ISAR - Integration and Supervisory control of Autonomous Robots - is a tool for integrating robot applications into operator systems. Through the ISAR API you can send commands to a robot to do missions and collect results from the missions.
The system consists of two main components.
- State machine
- FastAPI
The state machine handles interaction with the robots API and monitors the execution of missions. It also enables interacting with the robot before, during and after missions.
The state machine is based on the transitions package for Python. The main states are:
- Idle: The robot is in an idle state and ready to perform new missions.
- Send: The state machine has received a mission and is sending the mission to the robot.
- Monitor: The robot has received a mission from the state machine, and the state machine is monitoring the current mission.
- Collect: The state collects data during a mission.
- Cancel: The state machine has received a request to abort, or an event has occurred which requires the mission to be canceled. The cancel state also functions as a wrap-up state when a mission is finished, prior to the state machine returning to idle.
The FastAPI establishes an interface to the state machine for the user. As the API and state machine are separate threads, they communicate through python queues. FastAPI runs on an ASGI-server, specifically uvicorn. The FastAPI-framework is split into routers where the endpoint operations are defined.

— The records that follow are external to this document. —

Organism: Neisseria meningitidis serogroup A / serotype 4A (strain DSM 15465 / Z2491)

Sub-pathway: 5-aminolevulinate from L-glutamyl-tRNA(Glu)
Step 1 of 2: Glutamyl-tRNA reductase, gene hemA (NMA0760), UniProt P0A0T7, EC 1.2.1.70
  (S)-4-amino-5-oxopentanoate + tRNA(Glu) + NADP(+) = L-glutamyl-tRNA(Glu) + NADPH + H(+) [RHEA:12344]
  Evidence for the pathway: by sequence model
Step 2 of 2: Glutamate-1-semialdehyde 2,1-aminomutase, gene hemL (NMA0592), UniProt Q9JW10, EC 5.4.3.8
  (S)-4-amino-5-oxopentanoate = 5-aminolevulinate [RHEA:14265]
  Cofactors: pyridoxal 5'-phosphate
  Location: Cytoplasm
  Evidence for the pathway: by sequence model

Sub-pathway: coproporphyrinogen-III from 5-aminolevulinate
Step 2 of 4: Porphobilinogen deaminase, gene hemC (NMA0718), UniProt Q9JVS4, EC 2.5.1.61
  4 porphobilinogen + H2O = hydroxymethylbilane + 4 NH4(+) [RHEA:13185]
  Cofactors: dipyrromethane
Step 4 of 4: Uroporphyrinogen decarboxylase, gene hemE (NMA0991), UniProt Q9JV52, EC 4.1.1.37
  uroporphyrinogen III + 4 H(+) = coproporphyrinogen III + 4 CO2 [RHEA:19865]
  Location: Cytoplasm
  Function: Catalyzes the decarboxylation of four acetate groups of uroporphyrinogen-III to yield coproporphyrinogen-III.
  Evidence for the pathway: by sequence model

Pathway: protoporphyrin-IX biosynthesis (porphyrin-containing compound metabolism) in Neisseria meningitidis serogroup A / serotype 4A (strain DSM 15465 / Z2491).
Organism: Nitratidesulfovibrio vulgaris (strain DP4) (Desulfovibrio vulgaris)

Sub-pathway: heme O from protoheme
Step 1 of 1: Protoheme IX farnesyltransferase, gene ctaB (Dvul_1349), UniProt A1VD51, EC 2.5.1.141
  heme b + (2E,6E)-farnesyl diphosphate + H2O = Fe(II)-heme o + diphosphate [RHEA:28070]
  Location: Cell inner membrane; Multi-pass membrane protein
  Function: Converts heme B (protoheme IX) to heme O by substitution of the vinyl group on carbon 2 of heme B porphyrin ring with a hydroxyethyl farnesyl side group.
  Evidence for the pathway: by sequence model

Pathway: heme O biosynthesis (porphyrin-containing compound metabolism) in Nitratidesulfovibrio vulgaris (strain DP4) (Desulfovibrio vulgaris).
Organism: Prochlorococcus marinus (strain MIT 9312)

Sub-pathway: 5-aminolevulinate from L-glutamyl-tRNA(Glu)
Step 1 of 2: Glutamyl-tRNA reductase, gene hemA (PMT9312_0776), UniProt Q31BA9, EC 1.2.1.70
  (S)-4-amino-5-oxopentanoate + tRNA(Glu) + NADP(+) = L-glutamyl-tRNA(Glu) + NADPH + H(+) [RHEA:12344]
  Function: Catalyzes the NADPH-dependent reduction of glutamyl-tRNA(Glu) to glutamate 1-semialdehyde (GSA).
  Evidence for the pathway: by sequence model
Step 2 of 2: Glutamate-1-semialdehyde 2,1-aminomutase, gene hemL (PMT9312_0484), UniProt Q31C50, EC 5.4.3.8
  (S)-4-amino-5-oxopentanoate = 5-aminolevulinate [RHEA:14265]
  Cofactors: pyridoxal 5'-phosphate
  Location: Cytoplasm
  Evidence for the pathway: by sequence model

Sub-pathway: coproporphyrinogen-III from 5-aminolevulinate
Step 2 of 4: Porphobilinogen deaminase, gene hemC (PMT9312_0496), UniProt Q31C38, EC 2.5.1.61
  4 porphobilinogen + H2O = hydroxymethylbilane + 4 NH4(+) [RHEA:13185]
  Cofactors: dipyrromethane
  Function: Tetrapolymerization of the monopyrrole PBG into the hydroxymethylbilane pre-uroporphyrinogen in several discrete steps.
  Evidence for the pathway: by sequence model
Step 4 of 4: Uroporphyrinogen decarboxylase, gene hemE (PMT9312_0583), UniProt Q31BV1, EC 4.1.1.37
  uroporphyrinogen III + 4 H(+) = coproporphyrinogen III + 4 CO2 [RHEA:19865]
  Location: Cytoplasm
  Function: Catalyzes the decarboxylation of four acetate groups of uroporphyrinogen-III to yield coproporphyrinogen-III.
  Evidence for the pathway: by sequence model

Sub-pathway: protoporphyrinogen-IX from coproporphyrinogen-III (O2 route)
Step 1 of 1: Oxygen-dependent coproporphyrinogen-III oxidase, gene hemF (PMT9312_1674), UniProt Q318G0, EC 1.3.3.3
  coproporphyrinogen III + O2 + 2 H(+) = protoporphyrinogen IX + 2 CO2 + 2 H2O [RHEA:18257]
  Cofactors: a divalent metal cation
  Location: Cytoplasm
  Function: Involved in the heme and chlorophyll biosynthesis. Catalyzes the aerobic oxidative decarboxylation of propionate groups of rings A and B of coproporphyrinogen-III to yield the vinyl groups in protoporphyrinogen-IX.
  Evidence for the pathway: by sequence model

Pathway: protoporphyrin-IX biosynthesis (porphyrin-containing compound metabolism) in Prochlorococcus marinus (strain MIT 9312).
Pathway: protoporphyrin-IX biosynthesis
Organism: Burkholderia mallei (strain ATCC 23344)

Class: Porphyrin-containing compound metabolism

Sub-pathway: 5-aminolevulinate from L-glutamyl-tRNA(Glu)
Step 1 of 2: Glutamyl-tRNA reductase, gene hemA (BMAA0505), UniProt Q62DF2, EC 1.2.1.70
  (S)-4-amino-5-oxopentanoate + tRNA(Glu) + NADP(+) = L-glutamyl-tRNA(Glu) + NADPH + H(+) [RHEA:12344]
  Evidence for the pathway: by sequence model
Step 2 of 2: Glutamate-1-semialdehyde 2,1-aminomutase, gene hemL (BMA2142), UniProt Q62HV8, EC 5.4.3.8
  (S)-4-amino-5-oxopentanoate = 5-aminolevulinate [RHEA:14265]
  Cofactors: pyridoxal 5'-phosphate
  Location: Cytoplasm
  Evidence for the pathway: by sequence model

Sub-pathway: coproporphyrinogen-III from 5-aminolevulinate
Step 2 of 4: Porphobilinogen deaminase, gene hemC (BMA0730), UniProt Q62LC0, EC 2.5.1.61
  4 porphobilinogen + H2O = hydroxymethylbilane + 4 NH4(+) [RHEA:13185]
  Cofactors: dipyrromethane
  Evidence for the pathway: by sequence model

Sub-pathway: protoporphyrinogen-IX from coproporphyrinogen-III (O2 route)
Step 1 of 1: Oxygen-dependent coproporphyrinogen-III oxidase, gene hemF (BMA1886), UniProt Q62II8, EC 1.3.3.3
  coproporphyrinogen III + O2 + 2 H(+) = protoporphyrinogen IX + 2 CO2 + 2 H2O [RHEA:18257]
  Cofactors: a divalent metal cation
  Location: Cytoplasm
  Evidence for the pathway: by sequence model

ISAR may be installed through pip as
pip install isar
However, to run ISAR you are required to clone this repository and run:
python main.py
Note, running the full system requires that an implementation of a robot has been installed. See this section for installing a mocked robot or a Turtlebot3 simulator.

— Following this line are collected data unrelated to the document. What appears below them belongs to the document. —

Organism: Stigeoclonium helveticum (Green alga)

Member: Light-independent protochlorophyllide reductase subunit B, gene chlB, UniProt Q06SE5, EC 1.3.7.7
  chlorophyllide a + oxidized 2[4Fe-4S]-[ferredoxin] + 2 ADP + 2 phosphate = protochlorophyllide a + reduced 2[4Fe-4S]-[ferredoxin] + 2 ATP + 2 H2O [RHEA:28202]
  Cofactors: [4Fe-4S] cluster
  Location: Plastid, chloroplast
  Evidence for the pathway: by sequence model
Member: Light-independent protochlorophyllide reductase iron-sulfur ATP-binding protein, gene chlL, UniProt Q06SC7, EC 1.3.7.7
  chlorophyllide a + oxidized 2[4Fe-4S]-[ferredoxin] + 2 ADP + 2 phosphate = protochlorophyllide a + reduced 2[4Fe-4S]-[ferredoxin] + 2 ATP + 2 H2O [RHEA:28202]
  Cofactors: [4Fe-4S] cluster
  Location: Plastid, chloroplast
  Function: Component of the dark-operative protochlorophyllide reductase (DPOR) that uses Mg-ATP and reduced ferredoxin to reduce ring D of protochlorophyllide (Pchlide) to form chlorophyllide a (Chlide). This reaction is light-independent. The L component serves as a unique electron donor to the NB-component of the complex, and binds Mg-ATP.
  Evidence for the pathway: by sequence model
Member: Light-independent protochlorophyllide reductase subunit N, gene chlN, UniProt Q06SE3, EC 1.3.7.7
  chlorophyllide a + oxidized 2[4Fe-4S]-[ferredoxin] + 2 ADP + 2 phosphate = protochlorophyllide a + reduced 2[4Fe-4S]-[ferredoxin] + 2 ATP + 2 H2O [RHEA:28202]
  Cofactors: [4Fe-4S] cluster
  Location: Plastid, chloroplast
  Function: Component of the dark-operative protochlorophyllide reductase (DPOR) that uses Mg-ATP and reduced ferredoxin to reduce ring D of protochlorophyllide (Pchlide) to form chlorophyllide a (Chlide). This reaction is light-independent. The NB-protein (ChlN-ChlB) is the catalytic component of the complex.
  Evidence for the pathway: by sequence model

Pathway: chlorophyll biosynthesis (light-independent) (porphyrin-containing compound metabolism) in Stigeoclonium helveticum (Green alga).
Organism: Sphingopyxis alaskensis (strain DSM 13593 / LMG 18877 / RB2256) (Sphingomonas alaskensis)

Sub-pathway: heme O from protoheme
Step 1 of 1: Protoheme IX farnesyltransferase, gene ctaB (Sala_1403), UniProt Q1GTA5, EC 2.5.1.141
  heme b + (2E,6E)-farnesyl diphosphate + H2O = Fe(II)-heme o + diphosphate [RHEA:28070]
  Location: Cell inner membrane; Multi-pass membrane protein
  Function: Converts heme B (protoheme IX) to heme O by substitution of the vinyl group on carbon 2 of heme B porphyrin ring with a hydroxyethyl farnesyl side group.
  Evidence for the pathway: by sequence model

Pathway: heme O biosynthesis (porphyrin-containing compound metabolism) in Sphingopyxis alaskensis (strain DSM 13593 / LMG 18877 / RB2256) (Sphingomonas alaskensis).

To connect the state machine to a robot in a separate repository, it is required that the separate repository implements the robot interface. A mocked robot can be found in this repository. Install the repo, i.e:
pip install git+https://@github.com/equinor/isar-robot.git@main
Then, ensure the robot_package
variable
in default.ini
is set to the name of the package you installed. isar_robot
is set by default.
If you have the robot repository locally, you can simply install through
pip install -e /path/to/robot/repo/
A simulator based on the open source robot Turtlebot3 has been implemented for use with ISAR and may be
found here. Follow the installation instructions for the simulator and
install isar-turtlebot
in the same manner as given in the robot integration section. Set the
following configuration variables
in default.ini:
robot_package = isar_turtlebot
default_map = turtleworld
Once the application has been started the swagger site may be accessed at
http://localhost:3000/docs
Execute the /schedule/start-mission
endpoint with mission_id=1
to run a mission.
In this folder there are predefined default missions, for example the mission
corresponding to mission_id=1
. A new mission may be added by adding a new json-file with a mission description. Note,
the mission IDs must be unique.
For local development, please fork the repository. Then, clone and install in the repository root folder:
git clone https://github.com/equinor/isar
cd isar
pip install -e .[dev]
For zsh
you might have to type ".[dev]"
Verify that you can run the tests:
pytest .
The mission planner that is currently in use is defined by the mission_planner
configuration variable. This can be set
in the default configuration. The available options are
mission_planner = local
mission_planner = echo
By default, the local
planner is used.
You can create your own mission planner by implementing the mission planner interface and adding your planner to the selection here. Note that you must add your module as an option in the dictionary.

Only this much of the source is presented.